Segment Open
- BM45_1315: binding--dependent transport system inner membrane component family protein [K13895]
- nikE (BM45_1316): nickel import ATP-binding protein NikE [K13896]
- BM45_1768: periplasmic binding family protein [K23227]
- BM45_1770: fecCD transport family protein [K23228]
- BM45_1771: ABC transporter family protein [K10829; EC 7.2.2.16]
- BM45_2473: chain length determinant family protein [K10107]
- BM45_2472: ABC-2 type transporter family protein [K09688]
- BM45_2470: ABC transporter family protein [K09689; EC 7.6.2.12]
- BM45_916: ABC-2 type transporter family protein [K09690]
- BM45_917: ABC transporter family protein [K09691; EC 7.5.2.14]
- BM45_1833: ABC-2 type transporter, NodJ family protein [K09694]
- nodI (BM45_1832): nodulation ABC transporter NodI [K09695]
- BM45_1236: liporeleasing system, transmembrane, LolC/E family protein [K09808]
- lolD (BM45_1237): liporeleasing system, ATP-binding protein [K09810; EC 7.6.2.-]
- lptF (BM45_1085): LPS export ABC transporter permease LptF [K07091]
- lptG (BM45_1084): LPS export ABC transporter permease LptG [K11720]
- lptB (BM45_2885): LPS export ABC transporter ATP-binding protein [K06861; EC 7.5.2.5]
- msbA (BM45_2241): lipid A export permease/ATP-binding protein MsbA [K11085; EC 7.5.2.6]
- BM45_3541: ABC transporter family protein [K13409]
- BM45_3080: ABC transporter family protein [K13409]
- BM45_529: ABC transporter family protein [K24821]
- BM45_1766: cyclic peptide transporter family protein [K06160]
- BM45_5: ABC transporter family protein [K02471]

The pathway described above: ABC transporters - Burkholderia mallei 2002734299
KEGG pathway bmab02010
Class: Environmental Information Processing > Membrane transport
One subsystem of Model Exported from COBRA Toolbox (hongzhonglu/yeast_GEM_multi_omics_analysis), a genome-scale metabolic model of Saccharomyces cerevisiae S288C: 6 reactions and 1 gene.

reaction | equation | compartment | EC | gene rule | PMID
leukotriene A4 hydrolase | H2O + leukotriene A4 ⇌ (5S,6S)-di-HETE | cytoplasm | - | LAP2 [YNL045W] | -
leukotriene A4 hydrolase | H2O + leukotriene A4 ⇌ (5S,6S)-di-HETE | cytoplasm | - | LAP2 [YNL045W] | -
leukotriene A4 hydrolase | H2O + leukotriene A4 ⇌ Delta(6)-trans,Delta(8)-cis-leukotriene B4 | cytoplasm | - | LAP2 [YNL045W] | -
leukotriene A4 hydrolase | H2O + leukotriene A4 ⇌ Delta(6)-trans,Delta(8)-cis-leukotriene B4 | cytoplasm | - | LAP2 [YNL045W] | -
leukotriene A4 hydrolase | H2O + leukotriene A4 ⇌ leukotriene B4 | cytoplasm | - | LAP2 [YNL045W] | -
leukotriene A4 hydrolase | H2O + leukotriene A4 ⇌ leukotriene B4 | cytoplasm | - | LAP2 [YNL045W] | -

Subsystem: Arachidonic acid metabolism
pyrimidine deoxyribonucleotides dephosphorylation in an organism or community that the file does not name
Subsystem of GCA_001314995.1 (dienerlab/2026_strain_course), a genome-scale metabolic model of an organism or community that the file does not name. It holds 17 reactions and 2 genes.

1. NAD+ phosphohydrolase, EC 3.6.1.23, 3.6.1.9
   H2O + NAD => 2 H+ + AMP + Nicotinamide ribonucleotide  (cytosol)
   Genes: CP012938_1_1726 or CP012938_1_3534

2. FAD nucleotidohydrolase, EC 3.6.1.23, 3.6.1.9
   H2O + FAD => 2 H+ + AMP + FMN  (cytosol)
   Genes: CP012938_1_1726 or CP012938_1_3534

3. UDP-glucose glucophosphohydrolase, EC 3.6.1.23, 3.6.1.9
   H2O + UDP-glucose => 2 H+ + UMP + Glucose-1-phosphate  (cytosol)
   Genes: CP012938_1_1726 or CP012938_1_3534

4. GTP diphosphohydrolase (diphosphate-forming), EC 3.6.1.23, 3.6.1.9
   H2O + GTP => 2 H+ + PPi + GMP  (cytosol)
   Genes: CP012938_1_1726 or CP012938_1_3534

5. 3'-phosphoadenylyl-sulfate sulfohydrolase, EC 3.6.1.23, 3.6.1.9
   H2O + 3-phosphoadenylylsulfate => 2 H+ + Adenosine 3-5-bisphosphate + Sulfate  (cytosol)
   Genes: CP012938_1_1726 or CP012938_1_3534

6. Uridine triphosphate pyrophosphohydrolase, EC 3.6.1.23, 3.6.1.9
   H2O + UTP => 2 H+ + PPi + UMP  (cytosol)
   Genes: CP012938_1_1726 or CP012938_1_3534

7. Inosine 5'-triphosphate pyrophosphohydrolase, EC 3.6.1.23, 3.6.1.9
   H2O + ITP => 2 H+ + PPi + IMP  (cytosol)
   Genes: CP012938_1_1726 or CP012938_1_3534

8. dCDP nucleotidohydrolase, EC 3.6.1.9, 3.6.1.12, 3.6.1.65
   H2O + dCDP => 2 H+ + Phosphate + dCMP  (cytosol)
   Genes: CP012938_1_1726

9. dCTP nucleotidohydrolase, EC 3.6.1.9, 3.6.1.12, 3.6.1.65
   H2O + dCTP => 2 H+ + PPi + dCMP  (cytosol)
   Genes: CP012938_1_1726

10. 2'-Deoxyguanosine 5'-triphosphate diphosphohydrolase, EC 3.6.1.23, 3.6.1.9
   H2O + dGTP => 2 H+ + PPi + dGMP  (cytosol)
   Genes: CP012938_1_1726 or CP012938_1_3534

11. dUTP nucleotidohydrolase, EC 3.6.1.23, 3.6.1.9
   H2O + dUTP => 2 H+ + PPi + dUMP  (cytosol)
   Genes: CP012938_1_1726 or CP012938_1_3534

12. XTP pyrophosphohydrolase, EC 3.6.1.23, 3.6.1.9
   H2O + XTP => 2 H+ + PPi + XMP  (cytosol)
   Genes: CP012938_1_1726 or CP012938_1_3534

13. Deamino-NAD+ nucleotidohydrolase, EC 3.6.1.23, 3.6.1.9
   H2O + Deamido-NAD => 2 H+ + AMP + Nicotinate ribonucleotide  (cytosol)
   Genes: CP012938_1_1726 or CP012938_1_3534

14. Dephospho-CoA nucleotidohydrolase, EC 3.6.1.23, 3.6.1.9
   H2O + Dephospho-CoA => 2 H+ + AMP + Phosphopantetheine  (cytosol)
   Genes: CP012938_1_1726 or CP012938_1_3534

15. 2'-Deoxyinosine-5'-triphosphate pyrophosphohydrolase, EC 3.6.1.23, 3.6.1.9
   H2O + dITP => 2 H+ + PPi + dIMP  (cytosol)
   Genes: CP012938_1_1726 or CP012938_1_3534

16. Dinucleotide nucleotidohydrolase, EC 3.6.1.23, 3.6.1.9
   H2O + Dinucleotide => 2 Mononucleotide  (cytosol)
   Genes: CP012938_1_1726 or CP012938_1_3534

17. inosine triphosphate pyrophosphatase, EC 3.6.1.23, 3.6.1.9
   H2O + 6-Thioinosine-5'-triphosphate => H+ + PPi + 6-Thioinosine 5'-monophosphate  (cytosol)
   Genes: CP012938_1_1726 or CP012938_1_3534
Limonene and pinene degradation in Limosilactobacillus reuteri subsp. reuteri JCM 1112 = DSM 20016
Subsystem of Lactobacillus reuteri DSM 20016 (Tjmoutinho/Lactobacillus), a genome-scale metabolic model of Limosilactobacillus reuteri subsp. reuteri JCM 1112 = DSM 20016. It holds 3 reactions and 2 genes.
The model file names no subsystems; reactions are grouped by the subsystem or pathway that their identifiers have in BiGG, VMH, KEGG or MetaCyc.

- H2O + NAD + trans-2-Methyl-5-isopropylhexa-2,5-dienal <-> NADH + 2 H+ + trans-2-Methyl-5-isopropylhexa-2,5-dienoic acid in the cytosol. trans-2-Methyl-5-isopropylhexa-2,5-dienal dehydrogenase (EC 1.2.1.-), encoded by 557436_._17_._peg_._690.
- H2O + NAD + cis-2-Methyl-5-isopropylhexa-2,5-dienal <-> NADH + 2 H+ + cis-2-Methyl-5-isopropylhexa-2,5-dienoic acid in the cytosol. cis-2-Methyl-5-isopropylhexa-2,5-dienal dehydrogenase (EC 1.2.1.-), encoded by 557436_._17_._peg_._690.
- H2O + 4-Isopropenyl-2-oxy-cyclohexanecarboxyl-CoA <-> H+ + 3-Isopropenylpimelyl-CoA in the cytosol. rxn04238 (EC 3.7.1.-), encoded by 557436_._17_._peg_._637.
Starch and sucrose metabolism in Lysinibacillus sphaericus C3 41
Subsystem of AGORA2 Lysinibacillus sphaericus C3 41, a genome-scale metabolic model of Lysinibacillus sphaericus C3 41, version 2.01. It holds 3 reactions and 6 genes.
Reactions are grouped by the subsystem they have in other AGORA2 strains.

reaction | equation | compartment | EC | gene rule | PMID
3 phospho D glyceroyl phosphate alpha D glucose 1 phosphate 6 phosphotransferase | 3-Phospho-D-glyceroyl phosphate + D-Glucose 1-phosphate <-> 3-Phospho-D-glycerate + Alpha-D-Glucose 1,6-bisphosphate | cytoplasm | - | g.1506.peg.3736 or g.1506.peg.3126 or g.1506.peg.3600 | -
maltose trehalose isomerase | Trehalose <-> Maltose | cytoplasm | 5.4.99.16 | g.1506.peg.2871 or g.1506.peg.887 | -
maltose O-acetyltransferase | Acetyl-CoA + Maltose <-> Acetyl-maltose + Coenzyme A | cytoplasm | 2.3.1.79 | g.1506.peg.3502 | -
Segment Closed
» **Task prompt**:
Which lines run from the one holding "- lptF (BM45_1085): LPS" through the one holding "- msbA (BM45_2241): lipid" in the records above? Repeat them exactly, both included, and nothing more.

» **Answer space**:
- lptF (BM45_1085): LPS export ABC transporter permease LptF [K07091]
- lptG (BM45_1084): LPS export ABC transporter permease LptG [K11720]
- lptB (BM45_2885): LPS export ABC transporter ATP-binding protein [K06861; EC 7.5.2.5]
- msbA (BM45_2241): lipid A export permease/ATP-binding protein MsbA [K11085; EC 7.5.2.6]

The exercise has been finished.